__WHAT TO WORK ON__: For this exercise, reproduce the entries below exactly, but only from the line containing "- H+ + H2CO3" through the line containing "Geraniol degradation", both included.

__SOURCE MATERIAL__:
Chloroalkane and chloroalkene degradation
- Ethyne + H2O + ATP + H+ + Reducedferredoxin <-> Ethylene + ADP + Phosphate + Oxidizedferredoxin in the cytosol. Reduced Ferredoxin:Acetylene Oxidoreductase (Atp-Hydrolysing) (EC 1.18.6.1), encoded by dwd:DSCW_30950 or fhw:RN87_10125 or geo:Geob_2467 or fnt:HMPREF0405_00340.
- cis-3-Chloro-2-propene-1-ol + NAD <-> cis-3-Chloroallyl aldehyde + NADH + H+ in the cytosol. cis-3-Chloro-2-propene-1-ol:NAD+ oxidoreductase (EC 1.1.1.1), encoded by fva:FV113G1_03390 or dor:Desor_1168.

Biosynthesis of unsaturated fatty acids
- 3-Oxostearoyl-CoA + NADPH + H+ <-> 3-Hydroxystearoyl-CoA + NADP in the cytosol. rxn07573 (EC 1.1.1.-), encoded by dwd:DSCW_59070 or fva:FV113G1_21600.

cyanate degradation
- H+ + H2CO3 <-> H2O + CO2 in the cytosol. Carbonic acid hydro-lyase (EC 4.2.1.1), encoded by app:CAP2UW1_4334 or fva:FV113G1_20740.

Arachidonic acid metabolism
- 15(S)-HPETE + 2 GSH -> Oxidized glutathione + 15(S)-HETE + H2O in the cytosol. Glutathione: 15-HPETE oxidoreductase (EC 1.11.1.9), encoded by faa:HMPREF0389_01233 or ful:C4N20_07245.
- 5(S)-HPETE + 2 GSH -> 5-HETE + H2O + Oxidized glutathione in the cytosol. Glutathione: 5-HPETE oxidoreductase (EC 1.11.1.9), encoded by faa:HMPREF0389_01233 or ful:C4N20_07245.

fatty acid beta-oxidation II (peroxisome)
- Hexanoyl-CoA + O2 -> (2E)-Hexenoyl-CoA + H2O2 in the cytosol. Acyl-Coa Oxidase (EC 1.3.3.6), encoded by ctc:CTC_01387 or fnu:FN1424 or fva:FV113G1_26840 or cazo:G3A45_00360.

Geraniol degradation
- 3-Hydroxy-3-(4-methylpent-3-en-1-yl)glutaryl-CoA <-> 7-Methyl-3-oxo-6-octenoyl-CoA + Acetate in the cytosol. 3-Hydroxy-3-(4-Methylpent-3-En-1-Yl)Glutaryl-Coa Acetate-Lyase (7-Methyl-3-Oxooct-6-Enoyl-Coa-Forming) (EC 4.1.3.26, 4.1.3.4), encoded by fva:FV113G1_27550.

Synthesis and degradation of ketone bodies
- HMG-CoA -> Acetoacetate + Acetyl-CoA in the cytosol. Hydroxymethylglutaryl Coenzyme A Lyase (EC 4.1.3.4), encoded by fva:FV113G1_27550.
- Acetoacetate + Succinyl-CoA <-> Succinate + Acetoacetyl-CoA in the cytosol. Succinyl-Coa:Acetoacetate Coa-Transferase (EC 2.8.3.5), encoded by bfv:C628_06315.

Chlorocyclohexane and chlorobenzene degradation
- Chloroacetic acid + H2O <-> Cl- + H+ + Glycolate in the cytosol. Chloroacetic acid halidohydrolase (EC 3.8.1.2, 3.8.1.3), encoded by ful:C4N20_15000.

Xylene degradation
- NAD + CoA + Propanal <-> NADH + H+ + Propionyl-CoA in the cytosol. Propanal:Nad+ Oxidoreductase (Coa-Acylating) (EC 1.2.1.-, 1.2.1.87), encoded by ful:C4N20_01445.

superpathway of (Kdo)2-lipid A biosynthesis
- D-Ribulose5-phosphate <-> D-Arabinose5-phosphate in the cytosol. D-Arabinose-5-Phosphate Aldose-Ketose-Isomerase (EC 5.3.1.13), encoded by fva:FV113G1_32520 or poa:CW731_03395.

Naphthalene degradation
- (2-Naphthyl)methanol + NAD <-> 2-Naphthaldehyde + NADH + H+ in the cytosol. Alcohol:Nad+ Oxidoreductase (EC 1.1.1.1), encoded by fva:FV113G1_03390 or dor:Desor_1168.
- 1-Naphthalenemethanol + NAD <-> 1-Naphthaldehyde + NADH + H+ in the cytosol. 1-Hydroxymethylnaphthalene:Nad+ Oxidoreductase (EC 1.1.1.1), encoded by fva:FV113G1_03390 or dor:Desor_1168.

Tyrosine metabolism
- 3,4-Dihydroxymandelaldehyde + NADH + H+ <-> 3,4-Dihydroxyphenylethyleneglycol + NAD in the cytosol. 3,4-Dihydroxyphenylglycolaldehyde Reductase (EC 1.1.1.1), encoded by fva:FV113G1_03390 or dor:Desor_1168.
- H2O + L-Tyrosine -> Phenol + NH3 + Pyruvate in the cytosol. L-Tyrosine Phenol-Lyase (Deaminating; Pyruvate-Forming) (EC 4.1.99.2), encoded by fva:FV113G1_10500.

S-methyl-5'-thioadenosine degradation III
- H2O + H+ + 5-Methylthioadenosine <-> 5'-Deoxy-5'-methylthioinosine + NH3 in the cytosol. S-Methyl-5'-Thioadenosine Amidohydrolase (EC 3.5.4.31), encoded by barc:AOA65_0527 or crs:FQB35_05575 or mmil:sm9_0006 or cbol:CGC65_11185 or roa:Pd630_LPD02146.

__RESULT OF THE EXERCISE__:
- H+ + H2CO3 <-> H2O + CO2 in the cytosol. Carbonic acid hydro-lyase (EC 4.2.1.1), encoded by app:CAP2UW1_4334 or fva:FV113G1_20740.

Arachidonic acid metabolism
- 15(S)-HPETE + 2 GSH -> Oxidized glutathione + 15(S)-HETE + H2O in the cytosol. Glutathione: 15-HPETE oxidoreductase (EC 1.11.1.9), encoded by faa:HMPREF0389_01233 or ful:C4N20_07245.
- 5(S)-HPETE + 2 GSH -> 5-HETE + H2O + Oxidized glutathione in the cytosol. Glutathione: 5-HPETE oxidoreductase (EC 1.11.1.9), encoded by faa:HMPREF0389_01233 or ful:C4N20_07245.

fatty acid beta-oxidation II (peroxisome)
- Hexanoyl-CoA + O2 -> (2E)-Hexenoyl-CoA + H2O2 in the cytosol. Acyl-Coa Oxidase (EC 1.3.3.6), encoded by ctc:CTC_01387 or fnu:FN1424 or fva:FV113G1_26840 or cazo:G3A45_00360.

Geraniol degradation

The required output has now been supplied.